▸ Record extracts
┌──
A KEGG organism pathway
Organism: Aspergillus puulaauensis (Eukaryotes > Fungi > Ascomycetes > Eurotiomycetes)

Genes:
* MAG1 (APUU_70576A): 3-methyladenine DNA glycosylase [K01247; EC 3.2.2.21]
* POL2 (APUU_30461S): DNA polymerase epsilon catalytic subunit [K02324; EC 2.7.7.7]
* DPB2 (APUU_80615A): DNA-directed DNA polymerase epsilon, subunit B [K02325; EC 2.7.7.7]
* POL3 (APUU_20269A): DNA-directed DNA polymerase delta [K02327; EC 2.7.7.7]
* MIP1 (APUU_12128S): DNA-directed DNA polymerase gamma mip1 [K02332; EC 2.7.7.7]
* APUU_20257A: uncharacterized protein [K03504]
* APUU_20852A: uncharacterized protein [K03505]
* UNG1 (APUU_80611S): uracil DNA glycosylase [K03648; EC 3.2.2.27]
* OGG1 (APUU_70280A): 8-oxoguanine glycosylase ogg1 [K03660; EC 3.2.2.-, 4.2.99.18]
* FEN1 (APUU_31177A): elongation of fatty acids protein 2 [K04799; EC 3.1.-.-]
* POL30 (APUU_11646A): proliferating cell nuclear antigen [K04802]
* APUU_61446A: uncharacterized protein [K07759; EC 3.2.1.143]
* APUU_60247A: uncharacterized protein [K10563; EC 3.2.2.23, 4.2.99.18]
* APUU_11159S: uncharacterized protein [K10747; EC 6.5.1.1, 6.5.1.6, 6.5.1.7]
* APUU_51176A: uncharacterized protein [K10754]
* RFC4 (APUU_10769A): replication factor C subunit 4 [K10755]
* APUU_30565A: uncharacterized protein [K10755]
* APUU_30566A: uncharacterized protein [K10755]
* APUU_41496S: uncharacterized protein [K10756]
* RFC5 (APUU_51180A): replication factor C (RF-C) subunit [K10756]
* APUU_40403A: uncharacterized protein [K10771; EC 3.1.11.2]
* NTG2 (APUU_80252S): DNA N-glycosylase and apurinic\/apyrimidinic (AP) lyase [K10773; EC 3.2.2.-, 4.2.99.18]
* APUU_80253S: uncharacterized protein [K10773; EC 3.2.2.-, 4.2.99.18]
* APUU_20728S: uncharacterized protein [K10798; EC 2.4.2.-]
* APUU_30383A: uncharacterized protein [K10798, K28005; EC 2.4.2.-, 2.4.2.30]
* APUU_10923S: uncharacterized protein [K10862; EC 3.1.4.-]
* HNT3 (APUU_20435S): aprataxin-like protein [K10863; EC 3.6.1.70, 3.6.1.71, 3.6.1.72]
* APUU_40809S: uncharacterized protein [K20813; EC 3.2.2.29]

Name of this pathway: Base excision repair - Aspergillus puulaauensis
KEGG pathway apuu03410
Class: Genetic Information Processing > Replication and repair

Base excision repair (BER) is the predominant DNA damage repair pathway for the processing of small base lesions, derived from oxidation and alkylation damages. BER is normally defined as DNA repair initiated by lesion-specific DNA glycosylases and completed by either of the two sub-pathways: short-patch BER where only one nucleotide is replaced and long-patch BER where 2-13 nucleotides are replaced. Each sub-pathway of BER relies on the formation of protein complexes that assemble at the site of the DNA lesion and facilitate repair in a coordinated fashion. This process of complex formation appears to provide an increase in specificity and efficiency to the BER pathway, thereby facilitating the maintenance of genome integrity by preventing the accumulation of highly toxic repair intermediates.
└──
┌──
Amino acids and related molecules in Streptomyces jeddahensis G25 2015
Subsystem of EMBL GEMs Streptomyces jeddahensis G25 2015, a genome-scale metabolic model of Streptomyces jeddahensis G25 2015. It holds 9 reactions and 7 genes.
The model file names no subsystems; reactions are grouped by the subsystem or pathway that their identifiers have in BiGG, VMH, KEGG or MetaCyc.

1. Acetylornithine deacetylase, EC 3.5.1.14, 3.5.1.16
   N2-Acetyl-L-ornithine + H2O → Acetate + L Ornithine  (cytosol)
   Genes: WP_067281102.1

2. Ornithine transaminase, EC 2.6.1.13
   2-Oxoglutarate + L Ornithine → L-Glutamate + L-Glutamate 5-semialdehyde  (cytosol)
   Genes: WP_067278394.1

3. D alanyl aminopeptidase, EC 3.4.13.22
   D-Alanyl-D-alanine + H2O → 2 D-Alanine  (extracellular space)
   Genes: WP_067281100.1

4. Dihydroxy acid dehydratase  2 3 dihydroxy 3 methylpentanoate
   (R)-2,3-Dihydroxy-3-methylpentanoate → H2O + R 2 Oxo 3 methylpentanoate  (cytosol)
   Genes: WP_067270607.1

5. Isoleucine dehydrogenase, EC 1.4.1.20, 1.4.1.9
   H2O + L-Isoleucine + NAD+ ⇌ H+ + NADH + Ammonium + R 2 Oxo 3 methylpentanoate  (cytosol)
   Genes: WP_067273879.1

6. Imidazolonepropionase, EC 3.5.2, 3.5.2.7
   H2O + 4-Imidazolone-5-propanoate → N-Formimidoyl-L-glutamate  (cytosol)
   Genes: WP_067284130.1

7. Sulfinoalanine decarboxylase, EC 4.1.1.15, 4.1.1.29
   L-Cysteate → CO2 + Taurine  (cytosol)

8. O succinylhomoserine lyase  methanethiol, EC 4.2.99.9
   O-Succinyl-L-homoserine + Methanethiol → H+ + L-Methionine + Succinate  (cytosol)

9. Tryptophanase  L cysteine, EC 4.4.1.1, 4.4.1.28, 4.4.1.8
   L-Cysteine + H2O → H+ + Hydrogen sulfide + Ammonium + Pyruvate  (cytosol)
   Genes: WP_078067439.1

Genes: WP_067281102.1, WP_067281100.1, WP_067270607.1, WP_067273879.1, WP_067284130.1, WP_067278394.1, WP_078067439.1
└──
▸ Required action
In the listing above, which lines include the string "KEGG"? Return every one of them.

▸ Answer to the exercise
A KEGG organism pathway
KEGG pathway apuu03410
The model file names no subsystems; reactions are grouped by the subsystem or pathway that their identifiers have in BiGG, VMH, KEGG or MetaCyc.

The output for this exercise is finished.